4. Verify a `TypeError` is thrown.
**Expected:** The overflow guard (`if (newTimestamp > Number.MAX_SAFE_INTEGER) throw new TypeError(...)`) triggers and prevents the operation.
---
#### TC-8.1.4 — At normal load (≤ OperationsPerMS ops/ms), the synthetic timestamp tracks the wall clock
1. Create `doc`, `arr`, and `map`.
2. Record the wall-clock time: `const wallMs = Date.now()`.
3. Issue a single `map.set('k', 'v')`.
4. Read `const ts = (map as any).lastTimestamp`.
5. Verify `Math.floor(ts / 3000) === wallMs` (or within ±1 ms to account for the tick boundary).

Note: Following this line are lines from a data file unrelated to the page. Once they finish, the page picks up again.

# Glutathione metabolism - Mesorhizobium sp. AaZ16
KEGG pathway meaa00480
Organism: Mesorhizobium sp. AaZ16 (Prokaryotes > Bacteria > Alphaproteobacteria > Mesorhizobium)
Class: Metabolism > Metabolism of other amino acids

## Glutathione biosynthesis, glutamate => glutathione (module M00118, complete in this genome)
1) L-Glutamate => gamma-L-Glutamyl-L-cysteine. ATP + L-Glutamate + L-Cysteine <=> ADP + Orthophosphate + gamma-L-Glutamyl-L-cysteine (R00894, EC 6.3.2.2). Catalysed by glutamate---cysteine ligase: ACG873_30800.
2) gamma-L-Glutamyl-L-cysteine => Glutathione. ATP + gamma-L-Glutamyl-L-cysteine + Glycine <=> ADP + Orthophosphate + Glutathione (R00497, EC 6.3.2.3). Catalysed by glutathione synthase: gshB (ACG873_24940), ACG873_32230.

## Further reactions
5-Oxoproline => L-Glutamate. ATP + 5-Oxoproline + 2 H2O <=> ADP + Orthophosphate + L-Glutamate (R00251, EC 3.5.2.9). Catalysed by 5-oxoprolinase (ATP-hydrolysing): ACG873_13770.
NADPH + Glutathione disulfide => NADP+ + Glutathione. 2 Glutathione + NADP+ <=> Glutathione disulfide + NADPH + H+ (R00115, EC 1.8.1.7). Catalysed by glutathione reductase (NADPH): gor (ACG873_12100).
Glutathione => Cys-Gly + L-Glutamate. Glutathione + H2O <=> Cys-Gly + L-Glutamate (R00494, EC 3.4.19.13). Catalysed by gamma-glutamyltranspeptidase / glutathione hydrolase: ggt (ACG873_14895), ACG873_20070, ACG873_31870.
Cys-Gly => Glycine + L-Cysteine. Cys-Gly + H2O <=> L-Cysteine + Glycine (R00899, EC 3.4.11.1, 3.4.11.2). Catalysed by leucyl aminopeptidase: ACG873_06975, ACG873_28205; aminopeptidase N: pepN (ACG873_06180).
Glutathione + L-Amino acid => (5-L-Glutamyl)-L-amino acid + Cys-Gly. Glutathione + L-Amino acid <=> Cys-Gly + (5-L-Glutamyl)-L-amino acid (R01262, EC 2.3.2.2). Catalysed by gamma-glutamyltranspeptidase / glutathione hydrolase: ggt, ACG873_20070, ACG873_31870.
RX + Glutathione => R-S-Glutathione. RX + Glutathione <=> Halide + R-S-Glutathione (R03522, EC 2.5.1.18). Catalysed by glutathione S-transferase: ACG873_07015, ACG873_08035, ACG873_09045, ACG873_13945, ACG873_17900, ACG873_17940, ACG873_19870, ACG873_20810, ACG873_20835, ACG873_22520, ACG873_24710, ACG873_25265, ACG873_27095, ACG873_29360.
R-S-Glutathione => R-S-Cysteinylglycine + L-Glutamate. R-S-Glutathione + H2O <=> R-S-Cysteinylglycine + L-Glutamate (R03916, EC 2.3.2.2). Catalysed by gamma-glutamyltranspeptidase / glutathione hydrolase: ggt, ACG873_20070, ACG873_31870.
R-S-Cysteinylglycine => S-Substituted L-cysteine + Glycine. R-S-Cysteinylglycine + H2O <=> S-Substituted L-cysteine + Glycine (R04951, EC 3.4.11.1, 3.4.11.2). Catalysed by leucyl aminopeptidase: ACG873_06975, ACG873_28205; aminopeptidase N: pepN.
Glutathione <=> Cys-Gly + 5-Oxoproline (R11861, EC 4.3.2.7). Catalysed by glutathione-specific gamma-glutamylcyclotransferase: ACG873_14675, ACG873_20880.
Glutathione => Glutathione disulfide. 2 Glutathione + ROOH <=> Glutathione disulfide + H2O + ROH (R12578, EC 1.11.1.27). Catalysed by glutaredoxin/glutathione-dependent peroxiredoxin: ACG873_05405.
NADP+ => NADPH. Isocitrate + NADP+ <=> 2-Oxoglutarate + CO2 + NADPH + H+ (R00267, EC 1.1.1.42). Catalysed by isocitrate dehydrogenase: ACG873_12615.
NADP+ => NADPH. 6-Phospho-D-gluconate + NADP+ <=> D-Ribulose 5-phosphate + CO2 + NADPH + H+ (R01528, EC 1.1.1.44). Catalysed by 6-phosphogluconate dehydrogenase: gndA (ACG873_26365).
NADP+ => NADPH. beta-D-Glucose 6-phosphate + NADP+ <=> D-Glucono-1,5-lactone 6-phosphate + NADPH + H+ (R02736, EC 1.1.1.363, 1.1.1.49). Catalysed by glucose-6-phosphate 1-dehydrogenase: zwf (ACG873_30565).
L-Ornithine => Putrescine. L-Ornithine <=> Putrescine + CO2 (R00670, EC 4.1.1.17). Catalysed by ornithine decarboxylase: ACG873_15850, odc2 (ACG873_19095).

## Modules complete in this genome
Glutathione biosynthesis, glutamate => glutathione (M00118)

**Expected:** With only one operation per call, no Lamport adjustment is needed; `Math.floor(ts / OperationsPerMS)` equals the current wall-clock millisecond.
---
#### TC-8.1.5 — When OperationsPerMS is exceeded, timestamps run ahead of the wall clock but remain correct
1. Create `doc`, `arr`, and `map`.
2. Record `const wallBefore = Date.now()`.
3. Issue 10 000 `set()` calls in a tight synchronous loop:
```typescript
for (let i = 0; i < 10_000; i++) { map.set('k', i) }
```
4. Record `const tsAfter = (map as any).lastTimestamp`.
5. Verify `tsAfter > wallBefore * 3000` (the synthetic clock is ahead of the wall clock).
6. Verify all entries in `arr.toArray()` have strictly increasing `Timestamp` values.
7. Verify `map.get('k') === 9999` (the last write won, as expected by LWW).
**Expected:** Exceeding `OperationsPerMS` causes the synthetic clock to run ahead, but timestamps remain strictly monotonic and LWW correctness is preserved.
---
#### TC-8.1.6 — Extreme clock skew: the client with the higher synthetic timestamp wins (informational)
1. Create `doc1`, `doc2`; `map1`, `map2` (disconnected).
2. Advance `map1`'s `lastTimestamp` by several hours:
```typescript
;(map1 as any).lastTimestamp = (Date.now() + 2 * 3600 * 1000) * 3000
```
3. Call `map1.set('k', 'future')` — gets a very high synthetic timestamp.
4. Call `map2.set('k', 'now')` — gets the current wall-clock timestamp (much lower).
5. Sync both ways:
```typescript
Y.applyUpdate(doc2, Y.encodeStateAsUpdate(doc1))
Y.applyUpdate(doc1, Y.encodeStateAsUpdate(doc2))
```
6. Verify `map1.get('k') === 'future'` and `map2.get('k') === 'future'` (both converge).
7. Document: this reflects the known behaviour described in the README — clients with faster clocks have a systematic advantage when offline; LWW correctness is maintained (convergence), but `'future'` wins even though it was set before `'now'` in wall-clock time.
**Expected:** Both clients converge to the same value (`'future'`). This test documents actual behaviour at extreme clock skew and is informational rather than a correctness assertion.